Dextérité collective

Il n’y a pas de meilleur exemple que l’interprétation de Seek Up pour illustrer ce point. Amorcé par un long chassé-croisé entre les cuivres de Ross et de Coffin, le morceau reprend une forme chansonnière avec la contribution de Matthews, avant de retourner en mode instrumental avec des passes d’armes de Strong, de Lessard et de Reynolds. Matthews a bouclé le tout après plus de 20 minutes de dextérité collective.

C’est plutôt rare au Centre Bell de voir des saxophonistes et trompettistes recevoir des applaudissements nourris comme les guitaristes et les batteurs de rock. Pour un peu, je me serais cru au Festival international de jazz de Montréal.

Dans les faits, Matthews a depuis longtemps fait éclater l’étiquette folk rock qui collait au groupe à ses débuts. Si Seek Up possède une mouture jazz, la nouvelle That Girl is You baigne dans les effluves soul et gospel en raison des claviers de Buddy Strong.

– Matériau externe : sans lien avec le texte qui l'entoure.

Transport, ABC system in an organism or community that the file does not name
Subsystem of SRR9221912.asm1 (Gibbons-Lab/2021_microbiome_course_data), a genome-scale metabolic model of an organism or community that the file does not name. It holds 20 reactions and 17 genes.
The model file names no subsystems; reactions are grouped by the subsystem or pathway that their identifiers have in BiGG, VMH, KEGG or MetaCyc.

1. GABA transport via ABC system  periplasm (4ABUTabcpp)
   4-Aminobutanoate [periplasm] + ATP [cytosol] + H2O [cytosol] => 4-Aminobutanoate [cytosol] + ADP [cytosol] + H+ [cytosol] + Phosphate [cytosol]
   Genes: k141_25_108 and k141_25_110 and k141_49_79

2. L Alaninylglutamate  LalaLglu  transport via ABC system  periplasm (ALAGLUabcpp)
   L-alanine-L-glutamate [periplasm] + ATP [cytosol] + H2O [cytosol] => L-alanine-L-glutamate [cytosol] + ADP [cytosol] + H+ [cytosol] + Phosphate [cytosol]
   Genes: (k141_13_92 and k141_13_96 and k141_28_122 and k141_36_33) or (k141_13_92 and k141_13_94 and k141_13_96 and k141_28_122 and k141_36_33)

3. L Alaninylhistidine  Ala His  transport via ABC system  periplasm (ALAHISabcpp)
   L alaninylhistidine [periplasm] + ATP [cytosol] + H2O [cytosol] => ADP [cytosol] + L alaninylhistidine [cytosol] + H+ [cytosol] + Phosphate [cytosol]
   Genes: (k141_13_92 and k141_13_96 and k141_28_122 and k141_36_33) or (k141_13_92 and k141_13_94 and k141_13_96 and k141_28_122 and k141_36_33)

4. L Alaninylleucine  Ala Leu  transport via ABC system  periplasm (ALALEUabcpp)
   L alaninylleucine [periplasm] + ATP [cytosol] + H2O [cytosol] => ADP [cytosol] + L alaninylleucine [cytosol] + H+ [cytosol] + Phosphate [cytosol]
   Genes: (k141_13_92 and k141_13_96 and k141_28_122 and k141_36_33) or (k141_13_92 and k141_13_94 and k141_13_96 and k141_28_122 and k141_36_33)

5. L Alaninylthreonine  Ala thr  transport via ABC system  periplasm (ALATHRabcpp)
   L alaninylthreonine [periplasm] + ATP [cytosol] + H2O [cytosol] => ADP [cytosol] + L alaninylthreonine [cytosol] + H+ [cytosol] + Phosphate [cytosol]
   Genes: (k141_13_92 and k141_13_96 and k141_28_122 and k141_36_33) or (k141_13_92 and k141_13_94 and k141_13_96 and k141_28_122 and k141_36_33)

6. L Alaninyltryptophan  Ala Trp  transport via ABC system  periplasm (ALATRPabcpp)
   L alaninyltryptophan [periplasm] + ATP [cytosol] + H2O [cytosol] => ADP [cytosol] + L alaninyltryptophan [cytosol] + H+ [cytosol] + Phosphate [cytosol]
   Genes: (k141_13_92 and k141_13_96 and k141_28_122 and k141_36_33) or (k141_13_92 and k141_13_94 and k141_13_96 and k141_28_122 and k141_36_33)

7. L Glycinylglutamine  Gly Gln  transport via ABC system  periplasm (GLYGLNabcpp)
   ATP [cytosol] + L glycinylglutamine [periplasm] + H2O [cytosol] => ADP [cytosol] + L glycinylglutamine [cytosol] + H+ [cytosol] + Phosphate [cytosol]
   Genes: (k141_13_92 and k141_13_96 and k141_28_122 and k141_36_33) or (k141_13_92 and k141_13_94 and k141_13_96 and k141_28_122 and k141_36_33)

8. L Glycinylglutamate  Gly Glu  transport via ABC system  periplasm (GLYGLUabcpp)
   ATP [cytosol] + L glycinylglutamate [periplasm] + H2O [cytosol] => ADP [cytosol] + L glycinylglutamate [cytosol] + H+ [cytosol] + Phosphate [cytosol]
   Genes: (k141_13_92 and k141_13_96 and k141_28_122 and k141_36_33) or (k141_13_92 and k141_13_94 and k141_13_96 and k141_28_122 and k141_36_33)

9. L Glycinilglycine  Gly Gly  transport via ABC system  periplasm (GLYGLYabcpp)
   ATP [cytosol] + Glycylglycine [periplasm] + H2O [cytosol] => ADP [cytosol] + Glycylglycine [cytosol] + H+ [cytosol] + Phosphate [cytosol]
   Genes: (k141_13_92 and k141_13_96 and k141_28_122 and k141_36_33) or (k141_13_92 and k141_13_94 and k141_13_96 and k141_28_122 and k141_36_33)

10. L Glycinylmethionine  Gly Met  transport via ABC system  periplasm (GLYMETabcpp)
   ATP [cytosol] + L Glycinylmethionine [periplasm] + H2O [cytosol] => ADP [cytosol] + L Glycinylmethionine [cytosol] + H+ [cytosol] + Phosphate [cytosol]
   Genes: (k141_13_92 and k141_13_96 and k141_28_122 and k141_36_33) or (k141_13_92 and k141_13_94 and k141_13_96 and k141_28_122 and k141_36_33)

11. L Glycinilphenylalanin  Gly Phe  transport via ABC system  periplasm (GLYPHEabcpp)
   ATP [cytosol] + Glycylphenylalanine [periplasm] + H2O [cytosol] => ADP [cytosol] + Glycylphenylalanine [cytosol] + H+ [cytosol] + Phosphate [cytosol]
   Genes: (k141_13_92 and k141_13_96 and k141_28_122 and k141_36_33) or (k141_13_92 and k141_13_94 and k141_13_96 and k141_28_122 and k141_36_33)

12. L Glycinylserine  Gly Ser  transport via ABC system  periplasm (GLYSERabcpp)
   ATP [cytosol] + L glycinylserine [periplasm] + H2O [cytosol] => ADP [cytosol] + L glycinylserine [cytosol] + H+ [cytosol] + Phosphate [cytosol]
   Genes: (k141_13_92 and k141_13_96 and k141_28_122 and k141_36_33) or (k141_13_92 and k141_13_94 and k141_13_96 and k141_28_122 and k141_36_33)

13. L Histidinylglycine  His Gly  transport via ABC system  periplasm (HISGLYabcpp)
   ATP [cytosol] + H2O [cytosol] + L histidinylglycine [periplasm] => ADP [cytosol] + H+ [cytosol] + L histidinylglycine [cytosol] + Phosphate [cytosol]
   Genes: (k141_13_92 and k141_13_96 and k141_28_122 and k141_36_33) or (k141_13_92 and k141_13_94 and k141_13_96 and k141_28_122 and k141_36_33)

14. L Histidinylhistidine  His His  transport via ABC system  periplasm (HISHISabcpp)
   ATP [cytosol] + H2O [cytosol] + L histidinylhistidine [periplasm] => ADP [cytosol] + H+ [cytosol] + L histidinylhistidine [cytosol] + Phosphate [cytosol]
   Genes: (k141_13_92 and k141_13_96 and k141_28_122 and k141_36_33) or (k141_13_92 and k141_13_94 and k141_13_96 and k141_28_122 and k141_36_33)

15. L leucylleucine  leuleu  transport via ABC system  periplasm (LEULEUabcpp)
   ATP [cytosol] + H2O [cytosol] + Leucylleucine [periplasm] => ADP [cytosol] + H+ [cytosol] + Leucylleucine [cytosol] + Phosphate [cytosol]
   Genes: (k141_13_92 and k141_13_96 and k141_28_122 and k141_36_33) or (k141_13_92 and k141_13_94 and k141_13_96 and k141_28_122 and k141_36_33)

16. Phenylacetaldehyde transport via ABC system  periplasm (PACALtabcpp)
   ATP [cytosol] + H2O [cytosol] + Phenylacetaldehyde [periplasm] => ADP [cytosol] + H+ [cytosol] + Phenylacetaldehyde [cytosol] + Phosphate [cytosol]
   Genes: k141_13_62

17. Phenyl ethylamine transport via ABC system  periplasm (PEAtabcpp)
   ATP [cytosol] + H2O [cytosol] + Phenethylamine [periplasm] => ADP [cytosol] + H+ [cytosol] + Phenethylamine [cytosol] + Phosphate [cytosol]
   Genes: k141_13_62

18. Siroheme transport via ABC system  periplasm to cytosol (SHEME2abcpp)
   ATP [cytosol] + H2O [cytosol] + Siroheme [periplasm] => ADP [cytosol] + H+ [cytosol] + Phosphate [cytosol] + Siroheme [cytosol]
   Genes: k141_36_20 and k141_40_18

19. Urea transport via ABC system (periplasm) (UREAabcpp)
   ATP [cytosol] + H2O [cytosol] + Urea [periplasm] => ADP [cytosol] + H+ [cytosol] + Phosphate [cytosol] + Urea [cytosol]
   Genes: k141_36_7 and k141_49_138 and k141_49_140

20. Pentanesulfonate transport via ABC system  periplasm (pentso3abcpp)
   ATP [cytosol] + H2O [cytosol] + Pentanesulfonate [periplasm] => ADP [cytosol] + H+ [cytosol] + Pentanesulfonate [cytosol] + Phosphate [cytosol]
   Genes: (k141_12_36 and k141_12_37) or (k141_12_36 and k141_25_117)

The Song That Jane Likes a du R.E.M. dans le nez, tandis que Louisiana Bayou trempe dans le funk et les sonorités marécageuses de La Nouvelle-Orléans. Le groupe a bâti la version d’hier tel un irrésistible crescendo qui a été salué par l’une des plus grosses ovations de la soirée.

Si le Dave Matthews Band prend tout son sens par sa cohésion et la qualité de ses musiciens, le leader sait varier les ambiances avec humour.

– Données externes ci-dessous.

CMP-KDO biosynthesis, ribulose-5P => CMP-KDO (module M00063, complete in this genome)
1. D-Ribulose 5-phosphate => D-Arabinose 5-phosphate. D-Arabinose 5-phosphate <=> D-Ribulose 5-phosphate (R01530, EC 5.3.1.13). Catalysed by arabinose-5-phosphate isomerase: kdsD (Pan97_51600).
2. D-Arabinose 5-phosphate => 3-Deoxy-D-manno-octulosonate 8-phosphate. 3-Deoxy-D-manno-octulosonate 8-phosphate + Orthophosphate <=> Phosphoenolpyruvate + D-Arabinose 5-phosphate + H2O (R03254, EC 2.5.1.55). Catalysed by 2-dehydro-3-deoxyphosphooctonate aldolase (KDO 8-P synthase): kdsA (Pan97_19000).
3. 3-Deoxy-D-manno-octulosonate 8-phosphate => 3-Deoxy-D-manno-octulosonate. 3-Deoxy-D-manno-octulosonate 8-phosphate + H2O <=> 3-Deoxy-D-manno-octulosonate + Orthophosphate (R03350, EC 3.1.3.45). Catalysed by 3-deoxy-D-manno-octulosonate 8-phosphate phosphatase (KDO 8-P phosphatase): kdsC (Pan97_51590).
4. 3-Deoxy-D-manno-octulosonate => CMP-3-deoxy-D-manno-octulosonate. CTP + 3-Deoxy-D-manno-octulosonate <=> Diphosphate + CMP-3-deoxy-D-manno-octulosonate (R03351, EC 2.7.7.38). Catalysed by 3-deoxy-manno-octulosonate cytidylyltransferase (CMP-KDO synthetase): kpsU (Pan97_41460).

GDP-D-Rha biosynthesis, GDP-Man => GDP-D-Rha (module M01018, complete in this genome)
1. GDP-mannose => GDP-4-dehydro-6-deoxy-D-mannose. Reaction R00888 (gmd_1, gmd_2), as in step 4 of module M01006.
2. GDP-4-dehydro-6-deoxy-D-mannose => GDP-6-deoxy-D-mannose. GDP-6-deoxy-D-mannose + NAD+ <=> GDP-4-dehydro-6-deoxy-D-mannose + NADH + H+ (R03397, EC 1.1.1.281). Catalysed by GDP-4-dehydro-6-deoxy-D-mannose reductase: rmd (Pan97_02120). Alternatively: GDP-6-deoxy-D-mannose + NADP+ <=> GDP-4-dehydro-6-deoxy-D-mannose + NADPH + H+ (R03399, EC 1.1.1.281). Catalysed by GDP-4-dehydro-6-deoxy-D-mannose reductase: rmd.

UDP-GlcA/GalA biosynthesis, UDP-Glc => UDP-GlcA => UDP-GalA (module M00999, complete in this genome)
1. UDP-glucose => UDP-glucuronate. UDP-glucose + H2O + 2 NAD+ <=> UDP-glucuronate + 2 NADH + 2 H+ (R00286, EC 1.1.1.22). Catalysed by UDPglucose 6-dehydrogenase: tuaD (Pan97_12960).
2. UDP-glucuronate <=> UDP-D-galacturonate (R01385, EC 5.1.3.6). Catalysed by UDP-glucuronate 4-epimerase: strE_3 (Pan97_42480).

UDP-MurNAc biosynthesis, Fru-6P => UDP-MurNAc (module M00995, partly present)
1. D-Fructose 6-phosphate => D-Glucosamine 6-phosphate. L-Glutamine + D-Fructose 6-phosphate <=> L-Glutamate + D-Glucosamine 6-phosphate (R00768, EC 2.6.1.16). Catalysed by glutamine---fructose-6-phosphate transaminase (isomerizing): glmS (Pan97_41470).
2. D-Glucosamine 6-phosphate => alpha-D-Glucosamine 1-phosphate. Reaction R02060. No gene of this genome is placed on this step.
3. alpha-D-Glucosamine 1-phosphate => N-Acetyl-alpha-D-glucosamine 1-phosphate. Acetyl-CoA + alpha-D-Glucosamine 1-phosphate <=> CoA + N-Acetyl-alpha-D-glucosamine 1-phosphate (R05332, EC 2.3.1.157). Catalysed by bifunctional UDP-N-acetylglucosamine pyrophosphorylase / glucosamine-1-phosphate N-acetyltransferase: glmU_3 (Pan97_44590).
4. N-Acetyl-alpha-D-glucosamine 1-phosphate => UDP-N-acetyl-alpha-D-glucosamine. UTP + N-Acetyl-alpha-D-glucosamine 1-phosphate <=> Diphosphate + UDP-N-acetyl-alpha-D-glucosamine (R00416, EC 2.7.7.23). Catalysed by UDP-N-acetylglucosamine/UDP-N-acetylgalactosamine diphosphorylase: Pan97_11020; bifunctional UDP-N-acetylglucosamine pyrophosphorylase / glucosamine-1-phosphate N-acetyltransferase: glmU_3.
5. UDP-N-acetyl-alpha-D-glucosamine => UDP-N-acetyl-3-(1-carboxyvinyl)-D-glucosamine. Reaction R00660. No gene of this genome is placed on this step.
6. UDP-N-acetyl-3-(1-carboxyvinyl)-D-glucosamine => UDP-N-acetylmuramate. UDP-N-acetylmuramate + NAD+ <=> UDP-N-acetyl-3-(1-carboxyvinyl)-D-glucosamine + NADH + H+ (R03191, EC 1.3.1.98). Catalysed by UDP-N-acetylmuramate dehydrogenase: murB (Pan97_32620). Alternatively: UDP-N-acetylmuramate + NADP+ <=> UDP-N-acetyl-3-(1-carboxyvinyl)-D-glucosamine + NADPH + H+ (R03192, EC 1.3.1.98). Catalysed by UDP-N-acetylmuramate dehydrogenase: murB.

ADP-LDmanHep biosynthesis, sedoheptulose-7P => ADP-LDmanHep (module M00064, partly present)
1. Sedoheptulose 7-phosphate <=> D-glycero-beta-D-manno-Heptose 7-phosphate (R05645, EC 5.3.1.28). Catalysed by D-sedoheptulose 7-phosphate isomerase: gmhA1 (Pan97_10200).
2. D-glycero-beta-D-manno-Heptose 7-phosphate => D-glycero-beta-D-manno-Heptose 1,7-bisphosphate. ATP + D-glycero-beta-D-manno-Heptose 7-phosphate <=> ADP + D-glycero-beta-D-manno-Heptose 1,7-bisphosphate (R05646, EC 2.7.1.167). Catalysed by D-beta-D-heptose 7-phosphate kinase / D-beta-D-heptose 1-phosphate adenosyltransferase: hldE (Pan97_08490).
3. D-glycero-beta-D-manno-Heptose 1,7-bisphosphate => D-glycero-beta-D-manno-Heptose 1-phosphate. D-glycero-beta-D-manno-Heptose 1,7-bisphosphate + H2O <=> D-glycero-beta-D-manno-Heptose 1-phosphate + Orthophosphate (R05647, EC 3.1.3.82). Catalysed by D-glycero-D-manno-heptose 1,7-bisphosphate phosphatase: gmhB (Pan97_48970).
4. D-glycero-beta-D-manno-Heptose 1-phosphate => ADP-D-glycero-beta-D-manno-heptose. ATP + D-glycero-beta-D-manno-Heptose 1-phosphate <=> Diphosphate + ADP-D-glycero-beta-D-manno-heptose (R05644, EC 2.7.7.70). Catalysed by D-beta-D-heptose 7-phosphate kinase / D-beta-D-heptose 1-phosphate adenosyltransferase: hldE.
5. ADP-D-glycero-beta-D-manno-heptose => ADP-L-glycero-beta-D-manno-heptose. Reaction R05176. No gene of this genome is placed on this step.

« C’est une vieille chanson que je vais essayer de ne pas massacrer, O.K.? À moins que ce soit pour ça que vous soyez venus ce soir, non? »

Un homme, seul, joue de la guitare.Le groupe américain Dave Matthews Band était sur les plaines d'Abraham dimanche. Photo : Radio-Canada / Alice Chiche

Le mur

Et Matthews a interprété en solo une jolie version de Her On Out. Visiblement comblé d’être au Canada, le chanteur a fait par deux fois allusion au plaisir qu’il avait d’être « de l’autre côté du mur », clin d’œil à la situation qui prévaut à la frontière du Mexique et des États-Unis.

En belle forme, Matthews tient encore bien la route dans la jeune cinquantaine avec des chansons plus ardues au plan vocal comme Warehouse, mais il a perdu un peu de tonus.

Le DMB aime bien interpréter des classiques de la musique populaire et Sledgehammer, de Peter Gabriel, a été impeccable. D’autant plus que la voix de Matthews s’approche beaucoup de celle de Gabriel. Le seul hic, c’est que la chanson a été celle qui a été accueillie par la plus grosse ovation à ce moment du concert (plus ou moins après 90 minutes).

La pétaradante Ants Marching, durant laquelle Carter Beauford vole la vedette à la batterie, la trépidante Rhyme and Reason et l’irrésistible Rapunzel, en fin de parcours, ont largement rétabli l’équilibre. N’empêche, c’est peut-être la touchante You and Me, en ouverture des rappels, qui a été le point fort de la dernière demi-heure.

En dépit d’une prestation de 2 heures et 40 minutes, sur le chemin du retour, j’ai entendu quelqu’un dire que le DMB aurait pu faire plus de « hits ». Peut-être, même si le groupe a pigé dans six de ses neuf albums studio en près de 25 ans. Personnellement, j’aurais bien pris Crash Into Me ou Everyday.

Mais c’est le couteau à double tranchant d’un concert de ce groupe. Tu ne sais jamais ce qui t’attend, ce qui augmente le plaisir, selon moi, mais tu n’entendras peut-être pas « ta » chanson.

Au fond, un concert du Dave Matthews Band, c’est un peu comme jouer à la loterie : on ne sait jamais quel numéro va sortir du boulier. Cela dit, au terme d’une prestation comme celle d’hier, il faut quand même admettre qu’il n’y a vraiment pas beaucoup de perdants.